Every investor loves an iconic brand: something interesting, quirky, different, and with an identity that is difficult to replicate and makes consumers keep coming back for more.

Ted Baker (LSE: TED) used to be one of these companies, but with the world of clothing retail going online, it is coming under increasing competition from the likes of Boohoo.

It is hard to sell cool, and the fashion and clothing industry is an area in which I am even more cautious than normal. Trends come in and out of vogue. What was stylish last season is taken off the rails less than a year later. Success can often be the downfall of a fashion brand, too. If everyone has the same handbag, then is it stylish or ordinary? Unless you can remain relevant, buyers will always look for the next great thing.

Slim fit

The company’s stock price has dropped by around 36% year to date. Over the previous five years, the results are even worse, with the shares decreasing in value by just over 46%. When compared to the sporting retailer JD Sports, the results for shareholders are even more disappointing. With a year-to-date increase of over 80% and the shares up just shy of 700% over a five-year period, the difference is staggering. What is going so wrong with Ted Baker?

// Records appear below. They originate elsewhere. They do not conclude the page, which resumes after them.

PSSA141: Phosphatidylserine syntase (n-C14:1) | CDP-1,2-ditetradec-7-enoylglycerol + L-Serine => CMP + H+ + Phosphatidylserine (ditetradec-7-enoyl, n-C14:1) | cytosol | - | NLLLEJLF_03742 | -
PSD141: Phosphatidylserine decarboxylase (n-C14:1) | H+ + Phosphatidylserine (ditetradec-7-enoyl, n-C14:1) => CO2 + Phosphatidylethanolamine (ditetradec-7-enoyl, n-C14:1) | cytosol | - | NLLLEJLF_04813 | -
APH141: Acylphosphatase (C14:1) | H2O + Tetradecanoyl-phosphate (n-C14:1) => 2 H+ + Phosphate + Tetradecenoate (n-C14:1) | cytosol | - | NLLLEJLF_01170 | -
2AGPEAT141: 2-acyl-glycerophospho-ethanolamine acyltransferase (n-C14:1) | 2-Acyl-sn-glycero-3-phosphoethanolamine (n-C14:1) + ATP + Tetradecenoate (n-C14:1) => AMP + Phosphatidylethanolamine (ditetradec-7-enoyl, n-C14:1) + Diphosphate | cytosol | - | NLLLEJLF_00560 or NLLLEJLF_03597 | -
2AGPGAT141: 2-acyl-glycerophospho-glycerol acyltransferase (n-C14:1) | 2-Acyl-sn-glycero-3-phosphoglycerol (n-C14:1) + ATP + Tetradecenoate (n-C14:1) => AMP + Phosphatidylglycerol (ditetradec-7-enoyl, n-C14:1) + Diphosphate | cytosol | - | NLLLEJLF_00560 or NLLLEJLF_03597 | -
ACPPAT161: Acyl-(acyl carrier protein):phosphate acyltransferase (C16:1) | H+ + Cis-hexadec-9-enoyl-[acyl-carrier protein] (n-C16:1) + Phosphate => Acyl carrier protein + Hexadecanoyl-phosphate (n-C16:1) | cytosol | - | NLLLEJLF_01286 and NLLLEJLF_01290 | -
APG3PAT161: Acyl-phosphate:glycerol-3-phosphate acyltransferase (C16:1) | Glycerol 3-phosphate + Hexadecanoyl-phosphate (n-C16:1) => 1-hexadec-9-enoyl-sn-glycerol 3-phosphate + H+ + Phosphate | cytosol | - | NLLLEJLF_03425 | -
AGPAT161: 1-hexadec-7-enoyl-sn-glycerol 3-phosphate O-acyltransferase (n-C16:1) | 1-hexadec-9-enoyl-sn-glycerol 3-phosphate + Cis-hexadec-9-enoyl-[acyl-carrier protein] (n-C16:1) => Acyl carrier protein + 1,2-dihexadec-9-enoyl-sn-glycerol 3-phosphate | cytosol | 2.3.1.51 | NLLLEJLF_00560 or NLLLEJLF_03457 | -
DASYN161: CDP-diacylglycerol synthetase (n-C16:1) | CTP + H+ + 1,2-dihexadec-9-enoyl-sn-glycerol 3-phosphate => CDP-1,2-dihexadec-9-enoylglycerol + Diphosphate | cytosol | 2.7.7.41 | NLLLEJLF_00559 or NLLLEJLF_02015 | -
CDAPPA161: CDP-Diacylglycerol pyrophostatase (n-C16:1) | CDP-1,2-dihexadec-9-enoylglycerol + H2O => CMP + 2 H+ + 1,2-dihexadec-9-enoyl-sn-glycerol 3-phosphate | cytosol | 3.6.1.26 | NLLLEJLF_03969 | -
PAPA161: Phosphatidate phosphatase (n-C16:1) | H2O + 1,2-dihexadec-9-enoyl-sn-glycerol 3-phosphate => 1,2-Diacyl-sn-glycerol (dihexadec-9-enoyl, n-C16:1) + Phosphate | cytosol | - | NLLLEJLF_00478 | -
DAGK161: Diacylglycerol kinase (n-C16:1) | 1,2-Diacyl-sn-glycerol (dihexadec-9-enoyl, n-C16:1) + ATP => ADP + H+ + 1,2-dihexadec-9-enoyl-sn-glycerol 3-phosphate | cytosol | - | NLLLEJLF_04083 | -
PGSA161: Phosphatidylglycerol synthase (n-C16:1) | CDP-1,2-dihexadec-9-enoylglycerol + Glycerol 3-phosphate => CMP + H+ + Phosphatidylglycerophosphate (dihexadec-9-enoyl, n-C16:1) | cytosol | 2.7.8.5 | NLLLEJLF_00127 | -
PGPP161: Phosphatidylglycerol phosphate phosphatase (n-C16:1) | H2O + Phosphatidylglycerophosphate (dihexadec-9-enoyl, n-C16:1) => Phosphatidylglycerol (dihexadec-9-enoyl, n-C16:1) + Phosphate | cytosol | 3.1.3.27 | NLLLEJLF_00478 or NLLLEJLF_01737 | -
PSSA161: Phosphatidylserine syntase (n-C16:1) | CDP-1,2-dihexadec-9-enoylglycerol + L-Serine => CMP + H+ + Phosphatidylserine (dihexadec-9-enoyl, n-C16:1) | cytosol | 2.7.8.8 | NLLLEJLF_03742 | -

In May the retailer reported profits for the year would be between £50m and £60m, far short of the £72m analysts were expecting. This caused the share price to crash, with a price-to-earnings ratio of under 11.

Retail conditions have been challenging for this industry. Added to that, the group’s previous chief executive officer resigned in March following allegations of misconduct made against him. Lindsay Page has now taken over the role. With over 20 years experience at the company as a finance director, he should know the company inside out.

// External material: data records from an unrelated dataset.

(Glc)3 (GlcNAc)2 (Man)9 (PP-Dol)1 + Protein asparagine <=> Dolichyl diphosphate + (Glc)3 (GlcNAc)2 (Man)9 (Asn)1. Protein asparagine + G00008 <=> Dolichyl diphosphate + G00009 (R05976, EC 2.4.99.18). Catalysed by dolichyl-diphosphooligosaccharide---protein glycosyltransferase subunit 4: 122851265; dolichyl-diphosphooligosaccharide---protein glycosyltransferase: Stt3B (122854838), Stt3A (122860721); dolichyl-diphosphooligosaccharide---protein glycosyltransferase subunit 1 (ribophorin I): Rpn1 (122852713), 122854907; dolichyl-diphosphooligosaccharide---protein glycosyltransferase subunit 2 (ribophorin II): OstDelta (122860665); dolichyl-diphosphooligosaccharide---protein glycosyltransferase subunit DAD1/OST2: Dad1 (122861135); dolichyl-diphosphooligosaccharide---protein glycosyltransferase subunit DDOST/WBP1: Ost48 (122852560).
Malonyl-[acyl-carrier protein] + Hexadecanoyl-[acp] <=> 3-Oxostearoyl-[acp]. Hexadecanoyl-[acp] + Malonyl-[acyl-carrier protein] <=> 3-Oxostearoyl-[acp] + Acyl-carrier protein + CO2 (R07762, EC 2.3.1.179, 2.3.1.199). Catalysed by 3-oxoacyl-[acyl-carrier-protein] synthase II: 122858368; elongation of very long chain fatty acids protein 6: Baldspot (122854897).
Tetradecanoyl-[acp] <=> Tetradecanoic acid. Tetradecanoyl-[acp] + H2O <=> Acyl-carrier protein + Tetradecanoic acid (R08159, EC 3.1.2.14). Catalysed by fatty acid synthase, animal type: 122850599, FASN1, 122856284, 122856308, 122856310, 122858803, 122858805, 122858806.
Hexadecanoyl-[acp] <=> Hexadecanoic acid. Hexadecanoyl-[acp] + H2O <=> Acyl-carrier protein + Hexadecanoic acid (R01706, EC 2.3.1.85). Catalysed by fatty acid synthase, animal type: 122850599, FASN1, 122856284, 122856308, 122856310, 122858803, 122858805, 122858806.
Hexadecanoic acid <=> Palmitoyl-CoA. Palmitoyl-CoA + H2O <=> CoA + Hexadecanoic acid (R01274, EC 3.1.2.22). Catalysed by palmitoyl-protein thioesterase: Ppt2 (122853179), Ppt1 (122858318).
Palmitoyl-CoA + Retinol <=> CoA + Retinyl palmitate (R02367, EC 2.3.1.76). Catalysed by diacylglycerol O-acyltransferase 1: mdy.
Retinol <=> Retinal. Retinol + NAD+ <=> Retinal + NADH + H+ (R02124, EC 1.1.1.1, 1.1.1.105). Catalysed by S-(hydroxymethyl)glutathione dehydrogenase / alcohol dehydrogenase: Fdh (122854477); all-trans-retinol dehydrogenase (NAD+): firl (122847544), 122850822, 122851792, 122851798, 122853694, 122854369.
Links Retinol and Retinyl ester. Acyl-CoA + Retinol <=> CoA + Retinyl ester (R02366, EC 2.3.1.76). Catalysed by diacylglycerol O-acyltransferase 1: mdy.
11-cis-Retinol <=> 11-cis-Retinyl palmitate. Palmitoyl-CoA + 11-cis-Retinol <=> CoA + 11-cis-Retinyl palmitate (R08381, EC 2.3.1.76). Catalysed by diacylglycerol O-acyltransferase 1: mdy.
Retinol <=> Retinal. Retinol + NADP+ <=> Retinal + NADPH + H+ (R08379, EC 1.1.1.300). Catalysed by retinol dehydrogenase 12: 122848156, 122852710.
Acetyl-CoA <=> Malonyl-CoA. Malonyl-CoA <=> Acetyl-CoA + CO2 (R00233, EC 4.1.1.9). Catalysed by malonyl-CoA decarboxylase: 122858110.
Malonyl-CoA <=> Very-long-chain 3-oxoacyl-CoA. Very-long-chain acyl-CoA + Malonyl-CoA <=> Very-long-chain 3-oxoacyl-CoA + CO2 + CoA (R10825, EC 2.3.1.199). Catalysed by elongation of very long chain fatty acids protein 6: Baldspot; elongation of very long chain fatty acids protein 4: 122854668; elongation of very long chain fatty acids protein 7: 122855855, 122858703, 122858710, 122858711.
Acetoacetyl-CoA <=> Acetoacetate. Succinyl-CoA + Acetoacetate <=> Succinate + Acetoacetyl-CoA (R00410, EC 2.8.3.5). Catalysed by 3-oxoacid CoA-transferase: SCOT (122848784).
Cholesterol <=> 7-Dehydrocholesterol. Cholesterol + Oxygen + NADH + H+ <=> 7-Dehydrocholesterol + NAD+ + 2 H2O (R11007, EC 1.14.19.21). Catalysed by cholesterol 7-desaturase: nvd (122855124).
Cholesterol <=> 7-Dehydrocholesterol. Cholesterol + Oxygen + NADPH + H+ <=> 7-Dehydrocholesterol + NADP+ + 2 H2O (R11008, EC 1.14.19.21). Catalysed by cholesterol 7-desaturase: nvd.
Carnosine <=> beta-Alanyl-N(pi)-methyl-L-histidine. S-Adenosyl-L-methionine + Carnosine <=> S-Adenosyl-L-homocysteine + beta-Alanyl-N(pi)-methyl-L-histidine (R02144, EC 2.1.1.22). Catalysed by carnosine N-methyltransferase: 122852143.
beta-Alanine <=> Carnosine. Carnosine + H2O <=> beta-Alanine + L-Histidine (R01166, EC 3.4.13.18). Catalysed by cytosolic nonspecific dipeptidase: Cndp2 (122856964).
3-Oxopropanoate <=> beta-Alanine. beta-Alanine + 2-Oxoglutarate <=> 3-Oxopropanoate + L-Glutamate (R00908, EC 2.6.1.19). Catalysed by 4-aminobutyrate aminotransferase / (S)-3-amino-2-methylpropionate transaminase: 122857379.
Methylmalonate <=> (R)-Methylmalonyl-CoA. Methylmalonate + CoA + ATP <=> (R)-Methylmalonyl-CoA + AMP + Diphosphate (R03383, EC 6.2.1.-). Catalysed by malonyl-CoA/methylmalonyl-CoA synthetase: Acsf3 (122857106).
Propanoyl-CoA <=> 2-Methylacetoacetyl-CoA. Propanoyl-CoA + Acetyl-CoA <=> CoA + 2-Methylacetoacetyl-CoA (R00927, EC 2.3.1.16). Catalysed by acetyl-CoA acyltransferase 2: yip2; acetyl-CoA acyltransferase: Mtpbeta.
Propanoyl-CoA <=> Enzyme N6-(S-propyldihydrolipoyl)lysine. Propanoyl-CoA + Enzyme N6-(dihydrolipoyl)lysine <=> CoA + Enzyme N6-(S-propyldihydrolipoyl)lysine (R10998, EC 2.3.1.168). Catalysed by 2-oxoisovalerate dehydrogenase E2 component (dihydrolipoyl transacylase): Dbct.
L-Glutamate <=> L-Glutamine. L-Glutamine + H2O <=> L-Glutamate + Ammonia (R00256, EC 3.5.1.2, 6.3.5.5). Catalysed by glutaminase: GLS (122855590); carbamoyl-phosphate synthase / aspartate carbamoyltransferase / dihydroorotase: 122854920, rudimentary.
2-Oxoglutaramate <=> 2-Oxoglutarate. 2-Oxoglutaramate + H2O <=> 2-Oxoglutarate + Ammonia (R00269, EC 3.5.1.3). Catalysed by omega-amidase: 122860347.
2-Oxoglutarate <=> L-Glutamate. 2 L-Glutamate + NAD+ <=> L-Glutamine + 2-Oxoglutarate + NADH + H+ (R00093, EC 1.4.1.14). Catalysed by glutamate synthase (NADH): 122853354.
L-Glutamate <=> (S)-1-Pyrroline-5-carboxylate. (S)-1-Pyrroline-5-carboxylate + NAD+ + 2 H2O <=> L-Glutamate + NADH + H+ (R00707, EC 1.2.1.88). Catalysed by 1-pyrroline-5-carboxylate dehydrogenase: P5CDh1.
2-Oxoglutarate <=> L-Glutamate. L-Glutamate + NAD+ + H2O <=> 2-Oxoglutarate + Ammonia + NADH + H+ (R00243, EC 1.4.1.3). Catalysed by glutamate dehydrogenase (NAD(P)+): Gdh.
Glycine + 2-Oxoglutarate <=> Glyoxylate + L-Glutamate. Glycine + H2O + Oxygen <=> Glyoxylate + Ammonia + Hydrogen peroxide (R00366, EC 1.4.3.3). Catalysed by D-amino-acid oxidase: Daao2 (122858258).
Glyoxylate <=> Glycolate. Glycolate + NADP+ <=> Glyoxylate + NADPH + H+ (R00465, EC 1.1.1.79). Catalysed by glyoxylate/hydroxypyruvate reductase: 122849679.
(4R)-4-Hydroxy-2-oxoglutarate <=> L-erythro-4-Hydroxyglutamate. L-erythro-4-Hydroxyglutamate + 2-Oxoglutarate <=> (4R)-4-Hydroxy-2-oxoglutarate + L-Glutamate (R05052, EC 2.6.1.1). Catalysed by aspartate aminotransferase, cytoplasmic: Got1; aspartate aminotransferase, mitochondrial: Got2.
L-erythro-4-Hydroxyglutamate <=> L-1-Pyrroline-3-hydroxy-5-carboxylate. L-1-Pyrroline-3-hydroxy-5-carboxylate + NAD+ + 2 H2O <=> L-erythro-4-Hydroxyglutamate + NADH + H+ (R04444, EC 1.2.1.88). Catalysed by 1-pyrroline-5-carboxylate dehydrogenase: P5CDh1.
L-erythro-4-Hydroxyglutamate <=> L-1-Pyrroline-3-hydroxy-5-carboxylate. L-1-Pyrroline-3-hydroxy-5-carboxylate + NADP+ + 2 H2O <=> L-erythro-4-Hydroxyglutamate + NADPH + H+ (R04445, EC 1.2.1.88). Catalysed by 1-pyrroline-5-carboxylate dehydrogenase: P5CDh1.
L-erythro-4-Hydroxyglutamate <=> L-4-Hydroxyglutamate semialdehyde. L-erythro-4-Hydroxyglutamate + NADH + H+ <=> L-4-Hydroxyglutamate semialdehyde + NAD+ + H2O (R05051, EC 1.2.1.88). Catalysed by 1-pyrroline-5-carboxylate dehydrogenase: P5CDh1.
L-Serine + Glyoxylate <=> Glycine + Hydroxypyruvate. L-Serine + Pyruvate <=> Hydroxypyruvate + L-Alanine (R00585, EC 2.6.1.51). Catalysed by alanine-glyoxylate transaminase / serine-glyoxylate transaminase / serine-pyruvate transaminase: Agxt.
Pyridoxine <=> Pyridoxine phosphate. ATP + Pyridoxine <=> ADP + Pyridoxine phosphate (R01909, EC 2.7.1.35). Catalysed by pyridoxine kinase: Pdxk (122848204).
Hydroxypyruvate <=> 2-Hydroxy-3-oxopropanoate (R01394, EC 5.3.1.22). Catalysed by hydroxypyruvate isomerase: Gip (122860454).
Glycine <=> L-2-Amino-3-oxobutanoic acid. Acetyl-CoA + Glycine <=> CoA + L-2-Amino-3-oxobutanoic acid (R00371, EC 2.3.1.29). Catalysed by glycine C-acetyltransferase: Gcat (122860355).
Glycine <=> L-Threonine. L-Threonine <=> Glycine + Acetaldehyde (R00751, EC 4.1.2.48). Catalysed by threonine aldolase: 122860951.
L-Threonine <=> L-2-Amino-3-oxobutanoic acid. L-Threonine + NAD+ <=> L-2-Amino-3-oxobutanoic acid + NADH + H+ (R01465, EC 1.1.1.103). Catalysed by threonine 3-dehydrogenase: Tdh (122854716).

Name of this pathway: Metabolic pathways - Aphidius gifuensis
KEGG pathway agif01100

With the valuation as it stands, is now a good time to buy?

Tightening the belt

The business cut its dividend by 2.5%, but in the circumstances I do not think the action was unreasonable. I would rather see the money effectively pumped back into the company at this stage, rather than returned to investors.

The news wasn’t completely bleak. Although profits before tax and exceptional items decreased by 14.3%, the group revenue actually increased by 4.4% to £617.4m.

Ted Baker positions itself as a global lifestyle brand. The group recently signed a licensing deal with Japan’s Sojitz Infinity to sell its products in department stores in Japan effective at the start of October. This will bring the total of the company’s retail license partners to 17 and broaden its global reach.

The group is also planning to open stores in Antwerp and Hamburg, with further concession stores in Germany. Another store is planned for Detroit, with concession openings and licence partner concessions are planned for Mexico. All of this costs money, which will not help the bottom-line in the short-term.

The shares could be worth picking up for what could be a bargain, but I’d rather invest my money elsewhere for now.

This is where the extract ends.